# Biosynthesis of siderophore group nonribosomal peptides - Roseomonas sp. FDAARGOS_362
KEGG pathway ros01053
Organism: Roseomonas sp. FDAARGOS_362 (Prokaryotes > Bacteria > Alphaproteobacteria > Roseomonas)
Class: Metabolism > Metabolism of terpenoids and polyketides

Reactions
* Chorismate <=> Isochorismate (R01717, EC 5.4.4.2). Catalysed by isochorismate synthase: CTJ15_16040.
* Isochorismate => (2S,3S)-2,3-Dihydro-2,3-dihydroxybenzoate. Isochorismate + H2O <=> (2S,3S)-2,3-Dihydro-2,3-dihydroxybenzoate + Pyruvate (R03037, EC 3.3.2.1). Catalysed by bifunctional isochorismate lyase / aryl carrier protein: CTJ15_16030.
* (2S,3S)-2,3-Dihydro-2,3-dihydroxybenzoate => 2,3-Dihydroxybenzoate. (2S,3S)-2,3-Dihydro-2,3-dihydroxybenzoate + NAD+ <=> 2,3-Dihydroxybenzoate + NADH + H+ (R01505, EC 1.3.1.28). Catalysed by 2,3-dihydro-2,3-dihydroxybenzoate dehydrogenase: CTJ15_16015.
* 2,3-Dihydroxybenzoate => Enterochelin. 6 ATP + 3 2,3-Dihydroxybenzoate + 3 L-Serine <=> Enterochelin + 6 AMP + 6 Diphosphate (R07644, EC 6.3.2.14). Catalysed by bifunctional isochorismate lyase / aryl carrier protein: CTJ15_16030; 2,3-dihydroxybenzoate---[aryl-carrier protein] ligase: entE (CTJ15_16035); L-serine---[L-seryl-carrier protein] ligase: CTJ15_16020.

Compounds on the map
2,3-Dihydroxybenzoate; Chorismate; Salicylate; Isochorismate; (2S,3S)-2,3-Dihydro-2,3-dihydroxybenzoate; Enterochelin; Vibriobactin; Pyochelin; Yersiniabactin; Mycobactin S; Corynebactin; Myxochelin A; Myxochelin B

Related pathways
* Phenylalanine, tyrosine and tryptophan biosynthesis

- **THE TASK**: Run a filter over the data above and keep each line that contains the word "bifunctional".

- **OUTPUT BELOW**:
* Isochorismate => (2S,3S)-2,3-Dihydro-2,3-dihydroxybenzoate. Isochorismate + H2O <=> (2S,3S)-2,3-Dihydro-2,3-dihydroxybenzoate + Pyruvate (R03037, EC 3.3.2.1). Catalysed by bifunctional isochorismate lyase / aryl carrier protein: CTJ15_16030.
* 2,3-Dihydroxybenzoate => Enterochelin. 6 ATP + 3 2,3-Dihydroxybenzoate + 3 L-Serine <=> Enterochelin + 6 AMP + 6 Diphosphate (R07644, EC 6.3.2.14). Catalysed by bifunctional isochorismate lyase / aryl carrier protein: CTJ15_16030; 2,3-dihydroxybenzoate---[aryl-carrier protein] ligase: entE (CTJ15_16035); L-serine---[L-seryl-carrier protein] ligase: CTJ15_16020.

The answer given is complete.